Blessina Kumar, CEO, Global Coalition of TB Activists
“Profits over lives is not acceptable. Developing a new drug and pricing it so high that most who need it cannot afford it violates basic human rights. As a coalition representing the global TB affected community we ask J&J to urgently make BDQ accessible and affordable and save lives.”
Brian Citro, Clinical Professor of Law, Northwestern Pritzker School of Law (USA)
“The development and distribution of drugs to fight TB raise two questions: How much profit is enough? And, at what cost? What we know is that the cost of excessive pharmaceutical industry profits is unnecessary human suffering and death. We therefore call on Janssen to take a bold step and drop the price of bedaquiline now to no higher than $32 per month.”
Evaline Kibuchi, Stop TB partnership Kenya
“It is really unethical for a corporation like J&J to profiteer at the expense of people’s sufferings and people’s lives. Most of the people having tuberculosis are based in the countries that are struggling economically. We are worried that the high price of bedaquiline may limit the uptake of this crucial drug, and people will continue to be treated with older, painful, injectable containing regimen. We urge J&J to price bedaquiline fairly and within reach of the most vulnerable.”
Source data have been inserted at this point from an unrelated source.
Increased expression (1000):
BZW2 PIK3R5 LGI2 DLK1 HOXC5 CRMP1 RNF25 PTGIR PGLYRP4 TNFSF8 HROB PAX1 KRT83 PRKCE FAM117A DRD5 WIF1 CNMD GNG13 NXF3 NDOR1 NXPH3 GRPR CETN1 PDLIM1
DNAJC17 ZNF253 PCDHGA10 CACNG2 DNAH6 ARRB2 SEMA7A ANKRD37 PSKH1 HAND2 PCOLCE SPINT4 PCDHGA9 LHX3 RARG AMHR2 TMEM143 GNB3 SYN1 MIER2 TPSD1 TFAP4 CENPO ZNF197 ZFPM2
PRH1-TAS2R14 PYHIN1 CFAP69 IHH ARPIN-AP3S2 DUSP11 ZNF816 SIGLEC9 OR5I1 HTR1E SALL2 OR10H3 CALHM2 CNNM2 FEV SMG9 GFRA4 POMC COLEC10 OR1G1 SOX5 SPMAP2 PDE1B IQSEC3 DAO
ADAM30 SPATA6L KCNJ6 GPR21 INHBC BEST2 ARID3B NTSR1 DHRS2 ASCL3 CRYGB GHRHR VWA7 VENTX FRS3 ZNF671 SMIM41 ST3GAL2 ASIC2 HGFAC GRAP2 MED9 CEACAM4 SLC5A2 HTR1B
SHC3 E2F2 SHOX CHRND MTMR10 CASR SPTBN5 SOX21 PROP1 HLX UNC5C GPR162 TAS2R4 CDT1 TP73 WDR62 SERPINF2 LFNG PRR3 OR1D2 CAMK1D SLC18A1 LAIR1 GRIN2A NYX
GPR3 PAX7 THOC6 CCDC71 TFDP2 CACNA1F PICK1 CHRM2 SLC9A3 FKBP6 BMP10 GPRC5D NCR1 KIF26B HS6ST1 DNAH17 KIR2DS4 PRSS53 CCDC134 CNOT3 TAF6L RPUSD2 NHLH1 DNASE1 TGFB3
CD80 TBC1D17 OR2H1 GUCA1B SLC4A5 B3GAT1 CBL RAB40C TMPRSS6 ITIH1 CBX2 ARHGAP44 SDC2 REM1 NPY4R2 LRRC15 IL25 RRH AIPL1 SARM1 CIITA LUZP4 MED22 CCDC169-SOHLH2 TLL2
SGF29 TOM1L2 IL36A PLEKHA8 TEC OR10J1 LRRN2 AMBN PNMA3 ZNHIT2 FSHB GBX1 TRPM8 PTPRN LOC102725023 MOCS1 HINFP SIGLEC5 LRRC32 GRM2 VAV1 COL6A1 GABRQ KCNA1 KRTAP5-3
BFSP2 ZNF154 CA5B TET3 TAS2R13 POM121L2 FES KIR3DL3 KCNJ5 PROZ NKX2-1 CHRM5 CCNJL NDST2 CPLANE2 GOLGA6B NCR2 MAPK8IP2 AMT DENND2A TBCEL MPIG6B TSHB OR1A1 ZNF175
DUSP9 ZNF93 ETV3 INSL5 SLC24A4 FSTL4 IL13 CIBAR1 GPR132 RAPGEF1 OR2S2 GIPR FGF23 CRYBB1 GLT8D2 CCDC33 ZP2 GPR63 CCDC177 RIMBP2 INKA2 SCN4A CRYBA4 KIAA1614 EMX1
APOL5 ICAM5 ADAM21 ZNF629 ZNF507 OGFOD2 WNT6 PARP11 RAB43 EMC9 DRP2 ZNF688 ANKRD34C AGTR2 EGFL6 ST8SIA5 ZNF821 ZNF132 CEP41 DPF1 ASGR2 DCAF15 COL19A1 IKZF2 P3H3
DNAAF3 EDA2R ACVR2B SLC8A2 GJB4 CCL16 C3AR1 KIR2DS2 ADAM11 MEPE EFR3B SERPIND1 KCNH4 MAT1A RAD54B PIK3CA NKX2-5 GNAT1 DOK3 TLN2 TRPM2 HMX1 CHRNA6 KCNJ1 ZNF74
MYO16 RASA4B IL1RAPL2 KCNC1 TMEM223 MAGEL2 GHRH CD74 CRYBB3 DKKL1 DRD2 PMFBP1 NGF EDC3 MYO19 NEUROG3 TRPV5 DRC3 CHRNB2 HTR1A NTN1 CLDN14 ADAM29 PITX3 FN3K
BRS3 HCN4 ZPBP RFX1 ANKRD44 ZNF79 WRNIP1 NCAPH2 AMN CNGA1 ONECUT1 SNAPC2 CLEC5A DLEC1 UCP1 SIGLEC6 OVOL3 TUBA8 OPRD1 IFT46 CT55 S1PR5 KIFC1 NMBR HNRNPC
KIF25 ELP4 B4GALNT1 GEMIN7 S1PR2 FAABTP PPP5C GJC2 PRDM5 SSTR4 SYNGR4 PRMT7 DNAH7 FGF16 RCVRN SLC5A7 ARR3 TMEM8B NR6A1 SLC15A3 PCDHB1 OBP2A DIPK2B MAP3K19 NTN3
DNAI4 GAL3ST4 NEUROD2 CHRNE TACR3 UPK1A KIR3DL1 SRCAP PRLH GFM1 IL12A DFFB SNED1 AQP8 STIMATE PCDHGA8 NHERF4 PDGFRA FKBP8 ART4 PRSS50 IFNA21 EYA3 LINC02210-CRHR1 KANSL3
MYO3A ZIM2 ZBTB44 APBB1IP GSTM2 PSPN RDH8 TSNAXIP1 LILRB5 TRAIP HIRIP3 BMP8A SDK2 PFKFB1 RANBP3 THRB LSM14B NXPH4 DCC OR1E2 DRC4 TEDC2 GPR31 DAGLA PTGER1
SYNPO2 GPR12 TREML2 DNAH3 SEMA6B KCNC4 MASP2 ARHGAP22 EFNB3 TEX15 SV2A IKZF1 HHLA1 ZNF668 ZNF835 TRPM6 SLIT3 GRIK3 WDR46 SLC22A14 IL9R CHST4 GABRB2 TREX2 CHD6
CYP26A1 RGS17 RAB3D ACAN LGALS13 MC5R OTOR FBXO41 MYO15A FTCD PRKCG H4C7 HTR6 RPGRIP1L OR1A2 GDAP1 WDR4 CACNA1G PRDM11 SLC17A7 KCNB2 TBX6 AP4M1 FAM110B SERPINA6
GABRG3 RDH16 ADGRB1 BEND5 CDK3 TAS2R16 SARDH H2AP HOXB8 ZNF589 TCP10L CARD14 OR7C1 ATOH1 COL6A2 DGKQ JHY LOC102724652 CRYBA2 MLLT1 TRANK1 CPNE2 IL23A BNC2 SPHK2
IFNW1 RFX3 PRDM8 ARL4D DGKG MMP15 DNAAF1 PARP16 SCN10A PCDHB8 GRM4 MRLN GPR137 KCNQ3 ASGR1 MYO9B CCDC86 AANAT PPIL6 GPATCH2L RGSL1 GNGT2 LIMD2 CHRM4 MOSPD1
PRSS23 SERPINI2 SLC1A7 FGR WNT2B PLA2G2E PTGDR EVX1 CLXN MROH7 DOK5 ADCYAP1R1 HPX RFX2 PCDHA9 CFHR3 RAX COLEC12 GPR173 FOXJ1 LIN37 NPFF SLC7A4 NR0B2 JRKL
CCN5 RORC FOXH1 KRT37 PHAF1 APOBEC3G CYSLTR2 COL11A2 MMP24 FBXL12 CNPY3-GNMT GJA3 MAPK11 AUTS2 GDAP2 STXBP5L ZIC3 CCN4 DNAH2 HOXD11 TRAPPC6A E2F1 PKDREJ OBSCN IRF2BP1
LOC102723996 CRTC1 FABP6 COQ8B NPAS1 PCDHGA11 ABHD8 SAMD4B FGF6 LBP FSCN3 C8B MKS1 MS4A2 OR11A1 BAIAP3 ADAMTSL4 FGF3 CCDC9 KCNQ4 GJA8 MRPL37 TRHDE MMP19 HSF4
CD1E LSAMP COL1A2 PLEKHG5 HTR1D ZDHHC4 FPR3 NFKBIB AIRE GPALPP1 DNAJC11 GRM6 MIMS2 ARL4C DOC2A THAP3 CRYGA CST8 FST CA1 CCDC30 CSF1 ZC2HC1C PCDHB6 ZNG1A
CRHR2 ETV6 MS4A5 ACR STMN3 IQSEC2 CAPN10 CDIP1 ZKSCAN4 PLSCR2 BARX1 KCNQ2 TBL1Y ZBTB7B LOC107987479 CDX4 ERN1 CNTFR TEF PDE6A CABP5 SCNN1D CELA2B ZNF710 SLC1A6
CUX2 TLX1 LOC107985101 IRF5 PITPNM3 NEUROD1 PCDHGB5 HOXA3 TAAR2 ALLC GPR25 KRTAP2-3 KRT32 CMKLR1 DNAH9 FAM90A1 PCDHB12 FFAR3 SH2B3 EMILIN1 EEF1AKMT4-ECE2 ASIC4 TTC21B BUB1B PTPRT
DCLRE1B RNF43 PAX8 KRT12 IFFO1 ADAP1 VIPR1 SHH KIAA1549L CLDN9 NANOS1 PRRG3 CLDN8 AGPAT4 ELMO1 TSSC4 FSHR TREH E4F1 BRSK2 EMILIN2 ACTN3 B3GALT1 MGAM2 PTPN9
NR5A1 GABRA3 GPR15 ADM2 ZBTB39 CYP2A13 CCIN FGFR4 PDGFRL SEC14L4 IL1B SPATA17 FMOD RLBP1 ZNF701 XRCC3 ADCYAP1 PRDM14 NPBWR2 RAB36 MOGAT3 CD300C CD1C ABI3BP ADGRB2
PPP2R3B KLK15 GP9 FOXC2 ATP8B3 TBX4 DCAF4 DCAF11 IL5RA ISOC1 TRIM13 CNGB1 NPVF IL1R1 SPIN2A SCN2A USP29 PPM1E ELL CCR8 SLC16A8 IRAK3 MYBPH AKAP3 HESX1
NFATC4 AMPD1 ADRA2B TEX14 DGKI SLC68A1 MADD DLX5 KCNQ1 ATF7IP2 SNAPC4 BFSP1 FAM234B RSPH14 AGAP2 CDKL3 CADM1 WNT3 MARK2 RASA3 SSTR3 ST7L ST8SIA3 GRID2 AGK
REEP2 ABCG4 CTXND1 SLC66A3 TTPA EMSY PRDM16 PAX4 SCN9A MMP23B C8G CHD9NB MRPS18A GID4 PEX5L CD1B FGF21 ZFP37 AMELY ODAD2 CA5A CCNP SLC38A12 DNASE1L2 TRPV2
ADAMTS7 SLC13A4 TCEANC2 TAAR5 INSL6 CAMKV TERT KLHDC8A CACNA1H NTNG2 CELF3 RGL4 RSBN1 SPI1 PSME3IP1 POU6F1 OR3A1 FRY MTNR1A DNAI1 CPTP CDH20 NANOS3 ANGPTL2 SPAM1
TMEM121 RBM15B CDC42EP2 DEPTOR KLK1 HAO1 P2RY4 SLC25A17 UBOX5 TIMM50 CCDC87 MPP2 ZNF221 TAS2R10 PIAS4 UBE2L6 CSRNP3 PDE4A GNG4 PTGDR2 PDZD7 CRY2 MAP3K10 SLC17A4 EFNA2
AKT2 RASGRF1 ZNF141 LRRC36 UCP3 PCDHGA3 BTNL3 NFKBIL1 CHRNA4 NOX3 HTR3B B3GALT5 ZIM3 COL5A2 FNDC8 INA STEEP1 USP27X OPRK1 PAPSS2 PARD6A OR7A17 SCG2 PRSS16 AMBP
HS3ST3B1 PDE1C PLCB2 SLC14A2 CES1 GJD2 GNRHR PCDHB13 NEUROD4 GH2 ST18 P2RX6 OR1E1 SYP MC2R ADAM20 CCDC40 CA7 SLC17A2 CTRL FCAR PCDHA6 DUSP28 HRH2 GRK3
GPR27 BTNL2 ZKSCAN3 PTGIS GSTT4 CLDN6 SOCS4 BEGAIN SPANXA1 APOBR KATNB1 PKD1 KCNA10 ZNF174 SLC6A12 MYL7 CER1 FAM174B PTPN7 IFT140 ZNF787 PREX2 GFRA2 HSFX2 PDCD1
SCN3A SH2D3C SLC2A4 GRTP1 BMP15 CCL1 CCKAR SCRT1 CHRNA3 VCY1B GNAT2 VTCN1 HLA-DRA FAM76A PSMC3 LIM2 ZNF202 GCNT4 ZNF287 TOP3B TRPC6 IGFBP2 RAD51B RARA LMX1B
DYRK4 GRIN2B OXT CYB5R5 ANKRD46 C5AR1 CHRNB4 BCAM TRIM49D2 C5AR2 FSCN2 ALOX5 BPY2B AKAP5 ADAM18 HOXC4 ANXA9 GINS1 AFF2 FGF5 EFEMP2 CPSF4 GPR50 PGR CACNA1B
MED27 FAM184A CFAP46 OR7A5 TAF1C MAPK8IP3 GPRIN1 CHIA UBQLN3 THBS2 ACTL8 MMP27 ATP2A3 ZBTB48 GPR32 KCNE1 OTUD7B OR7E24 OCM2 SAMSN1 GLI2 REC8 CASS4 BTG4 CD86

Sharonann Lynch, HIV& TB Policy Advisor, Médecins Sans Frontières Access Campaign
“What good is a life-saving drug if the people who need it most can’t afford it? We finally have a few tools in our TB toolbox that can help beat back this epidemic, and everyone needs to move mountains to make sure we can save more lives with these tools today. Each day that J&J keeps this TB drug priced out of reach for the people who need it is a day that the world’s deadliest infectious disease is allowed to kill unfettered.”